WHAT THE TASK ASKS: In the material below, transcribe every line from the first through the line holding "EC 6.3.5.3, 3.5.1.2", exactly, and stop after that line.

━━━ PROVIDED INFORMATION ━━━

Pathway: IMP biosynthesis via de novo pathway
Organism: Caulobacter vibrioides (strain ATCC 19089 / CIP 103742 / CB 15) (Caulobacter crescentus)

Class: Purine metabolism

Sub-pathway: 5-amino-1-(5-phospho-D-ribosyl)imidazole from N(2)-formyl-N(1)-(5-phospho-D-ribosyl)glycinamide
Step 1 of 2: Phosphoribosylformylglycinamidine synthase subunit PurL, gene purL (CC_2500), UniProt Q9A5F0, EC 6.3.5.3
  N(2)-formyl-N(1)-(5-phospho-beta-D-ribosyl)glycinamide + L-glutamine + ATP + H2O = 2-formamido-N(1)-(5-O-phospho-beta-D-ribosyl)acetamidine + L-glutamate + ADP + phosphate + H(+) [RHEA:17129]
  Location: Cytoplasm
  Evidence for the pathway: by sequence model
Step 1 of 2: Phosphoribosylformylglycinamidine synthase subunit PurQ, gene purQ (CC_2497), UniProt Q9A5F3, EC 6.3.5.3, 3.5.1.2
  N(2)-formyl-N(1)-(5-phospho-beta-D-ribosyl)glycinamide + L-glutamine + ATP + H2O = 2-formamido-N(1)-(5-O-phospho-beta-D-ribosyl)acetamidine + L-glutamate + ADP + phosphate + H(+) [RHEA:17129]
  L-glutamine + H2O = L-glutamate + NH4(+) [RHEA:15889]
  Location: Cytoplasm
  Evidence for the pathway: by sequence model

Sub-pathway: 5-amino-1-(5-phospho-D-ribosyl)imidazole-4-carboxamide from 5-amino-1-(5-phospho-D-ribosyl)imidazole-4-carboxylate
Step 1 of 2: Phosphoribosylaminoimidazole-succinocarboxamide synthase 1, gene purC1 (CC_2491), UniProt Q9A5F9, EC 6.3.2.6
  5-amino-1-(5-phospho-D-ribosyl)imidazole-4-carboxylate + L-aspartate + ATP = (2S)-2-[5-amino-1-(5-phospho-beta-D-ribosyl)imidazole-4-carboxamido]succinate + ADP + phosphate + 2 H(+) [RHEA:22628]
Step 1 of 2: Putative phosphoribosylaminoimidazole-succinocarboxamide synthase 2, gene purC2 (CC_3242), UniProt Q9A3G2, EC 6.3.2.6
  5-amino-1-(5-phospho-D-ribosyl)imidazole-4-carboxylate + L-aspartate + ATP = (2S)-2-[5-amino-1-(5-phospho-beta-D-ribosyl)imidazole-4-carboxamido]succinate + ADP + phosphate + 2 H(+) [RHEA:22628]

Sub-pathway: 5-formamido-1-(5-phospho-D-ribosyl)imidazole-4-carboxamide from 5-amino-1-(5-phospho-D-ribosyl)imidazole-4-carboxamide (10-formyl THF route)
Step 1 of 1: Bifunctional purine biosynthesis protein PurH, gene purH (CC_0086), UniProt Q9ABY4, EC 2.1.2.3, 3.5.4.10
  (6R)-10-formyltetrahydrofolate + 5-amino-1-(5-phospho-beta-D-ribosyl)imidazole-4-carboxamide = 5-formamido-1-(5-phospho-D-ribosyl)imidazole-4-carboxamide + (6S)-5,6,7,8-tetrahydrofolate [RHEA:22192]
  IMP + H2O = 5-formamido-1-(5-phospho-D-ribosyl)imidazole-4-carboxamide [RHEA:18445]
  Evidence for the pathway: by sequence model

Sub-pathway: IMP from 5-formamido-1-(5-phospho-D-ribosyl)imidazole-4-carboxamide
Step 1 of 1: Bifunctional purine biosynthesis protein PurH, gene purH (CC_0086), UniProt Q9ABY4, EC 2.1.2.3, 3.5.4.10
  (6R)-10-formyltetrahydrofolate + 5-amino-1-(5-phospho-beta-D-ribosyl)imidazole-4-carboxamide = 5-formamido-1-(5-phospho-D-ribosyl)imidazole-4-carboxamide + (6S)-5,6,7,8-tetrahydrofolate [RHEA:22192]
  IMP + H2O = 5-formamido-1-(5-phospho-D-ribosyl)imidazole-4-carboxamide [RHEA:18445]
  Evidence for the pathway: by sequence model

Sub-pathway: N(1)-(5-phospho-D-ribosyl)glycinamide from 5-phospho-alpha-D-ribose 1-diphosphate
Step 2 of 2: Phosphoribosylamine--glycine ligase, gene purD (CC_0297), UniProt Q9ABD2, EC 6.3.4.13
  5-phospho-beta-D-ribosylamine + glycine + ATP = N(1)-(5-phospho-beta-D-ribosyl)glycinamide + ADP + phosphate + H(+) [RHEA:17453]
  Cofactors: Mg(2+), Mn(2+)
  Evidence for the pathway: by sequence model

━━━

OUTPUT FOR THIS TASK:
Pathway: IMP biosynthesis via de novo pathway
Organism: Caulobacter vibrioides (strain ATCC 19089 / CIP 103742 / CB 15) (Caulobacter crescentus)

Class: Purine metabolism

Sub-pathway: 5-amino-1-(5-phospho-D-ribosyl)imidazole from N(2)-formyl-N(1)-(5-phospho-D-ribosyl)glycinamide
Step 1 of 2: Phosphoribosylformylglycinamidine synthase subunit PurL, gene purL (CC_2500), UniProt Q9A5F0, EC 6.3.5.3
  N(2)-formyl-N(1)-(5-phospho-beta-D-ribosyl)glycinamide + L-glutamine + ATP + H2O = 2-formamido-N(1)-(5-O-phospho-beta-D-ribosyl)acetamidine + L-glutamate + ADP + phosphate + H(+) [RHEA:17129]
  Location: Cytoplasm
  Evidence for the pathway: by sequence model
Step 1 of 2: Phosphoribosylformylglycinamidine synthase subunit PurQ, gene purQ (CC_2497), UniProt Q9A5F3, EC 6.3.5.3, 3.5.1.2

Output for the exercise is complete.